ORTEC How to Choose the Right Photon Detector

How to Choose the Right Photon Detector

Dead Layers, Windows and Absorption

Now you need to consider the gamma-ray range of energies to be analyzed. All materials will absorb gamma rays. The materials between the emitting nuclide and the crystal can absorb (or attenuate) the gamma-ray flux. The absorption processes are a function of energy and described by the exponential attenuation equation below:

I = I₀e^{–µ(E) X} (2)

Where I₀ is the unattenuated gamma-ray flux, I is the flux after passing through the material and µ is the linear attenuation coefficient of the absorber and x is the thickness.

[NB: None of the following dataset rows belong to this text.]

Cardiolipin Biosynthesis CL(15:0/a-15:0/i-15:0/a-25:0) (SMP0300535)

Organism: Mus musculus
Category: Metabolite Pathway / Metabolic

Description
Cardiolipin (CL) is an important component of the inner mitochondrial membrane where it constitutes about 20% of the total lipid composition. It is essential for the optimal function of numerous enzymes that are involved in mitochondrial energy metabolism (Wikipedia). Cardiolipin biosynthesis occurs mainly in the mitochondria, but there also exists an alternative synthesis route for CDP-diacylglycerol that takes place in the endoplasmic reticulum. This second route may supplement this pathway. All membrane-localized enzymes are coloured dark green in the image. First, dihydroxyacetone phosphate (or glycerone phosphate) from glycolysis is used by the cytosolic enzyme glycerol-3-phosphate dehydrogenase [NAD(+)] to synthesize sn-glycerol 3-phosphate. Second, the mitochondrial outer membrane enzyme glycerol-3-phosphate acyltransferase esterifies an acyl-group to the sn-1 position of sn-glycerol 3-phosphate to form 1-acyl-sn-glycerol 3-phosphate (lysophosphatidic acid or LPA). Third, the enzyme 1-acyl-sn-glycerol-3-phosphate acyltransferase converts LPA into phosphatidic acid (PA or 1,2-diacyl-sn-glycerol 3-phosphate) by esterifying an acyl-group to the sn-2 position of the glycerol backbone. PA is then transferred to the inner mitochondrial membrane to continue cardiolipin synthesis. Fourth, magnesium-dependent phosphatidate cytidylyltransferase catalyzes the conversion of PA into CDP-diacylglycerol. Fifth, CDP-diacylglycerol--glycerol-3-phosphate 3-phosphatidyltransferase synthesizes phosphatidylglycerophosphate (PGP). Sixth, phosphatidylglycerophosphatase and protein-tyrosine phosphatase dephosphorylates PGP to form phosphatidylglycerol (PG). Last, cardiolipin synthase catalyzes the synthesis of cardiolipin by transferring a phosphatidyl group from a second CDP-diacylglycerol to PG. It requires a divalent metal cation cofactor.

Proteins
Glycerol-3-phosphate dehydrogenase [NAD(+)], cytoplasmic (Gpd1, P13707); Glycerol-3-phosphate dehydrogenase [NAD(+)], cytoplasmic (Gpd1, Q5DTS5); 1-Acyl-sn-glycerol-3-phosphate acyltransferase epsilon (Agpat5, Q9D1E8); 1-acyl-sn-glycerol-3-phosphate acyltransferase epsilon (Agpat5, Q8CGN6); Phosphatidate cytidylyltransferase 2 (Cds2, Q99L43); Phosphatidate cytidylyltransferase 2 (Cds2, Q6NSU1); CDP-diacylglycerol--glycerol-3-phosphate 3-phosphatidyltransferase, mitochondrial (Pgs1, Q8BHF7); CDP-diacylglycerol--glycerol-3-phosphate 3-phosphatidyltransferase, mitochondrial (Pgs1, Q8R4R7); Phosphatidylglycerophosphatase and protein-tyrosine phosphatase 1 (Ptpmt1, Q66GT5); Phosphatidylglycerophosphatase and protein-tyrosine phosphatase 1 (Ptpmt1, Q9D622); Glycerol-3-phosphate acyltransferase; Cardiolipin synthase

Genes in the diagram
Gpam, Crls1

Metabolites
CDP-DG(15:0/15:0); Coenzyme A; Cytidine monophosphate; Cytidine triphosphate; Dihydroxyacetone phosphate; Glycerol 3-phosphate; Hydrogen Ion; LysoPA(15:0/0:0); NAD; NADH; Oleoyl-CoA; PA(15:0/15:0); PG(16:0/16:0); PGP(15:0/15:0); Phosphate; Pyrophosphate; Tetradecanoyl-CoA ; Water

Reactions among these elements
1. Dihydroxyacetone phosphate + NADH => Glycerol 3-phosphate + NAD; catalysed by Glycerol-3-phosphate dehydrogenase [NAD(+)], cytoplasmic (Gpd1)
2. CDP-DG(15:0/15:0) + Glycerol 3-phosphate => PGP(15:0/15:0) + Cytidine monophosphate; catalysed by CDP-diacylglycerol--glycerol-3-phosphate 3-phosphatidyltransferase, mitochondrial

References
PMID 3027100, PMID 3755721, PMID 3015943, PMID 1721057, PMID 16682971, PMID 16141072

This relationship determines both how deep a detector needs to be to stop the incident gamma rays and the reduction in efficiency due to the window thickness and crystal dead layer thickness. The exponential function in the equation means there is no absolute cutoff length for absorption or stopping power, so that a thin planar detector will have reduced, but not zero efficiency at high energy and a thick contact coaxial detector will have reduced and not zero efficiency at low energy. The optimum choice of detector is a tradeoff of all measurement parameters.

Figure 9. Comparison of absolute efficiency of an N-type (GMX) and a P-type (GEM0. (Point Source at 25 cm.)

Figure 9. Comparison of absolute efficiency of an N-type (GMX) and a P-type (GEM). (Point Source at 25 cm.)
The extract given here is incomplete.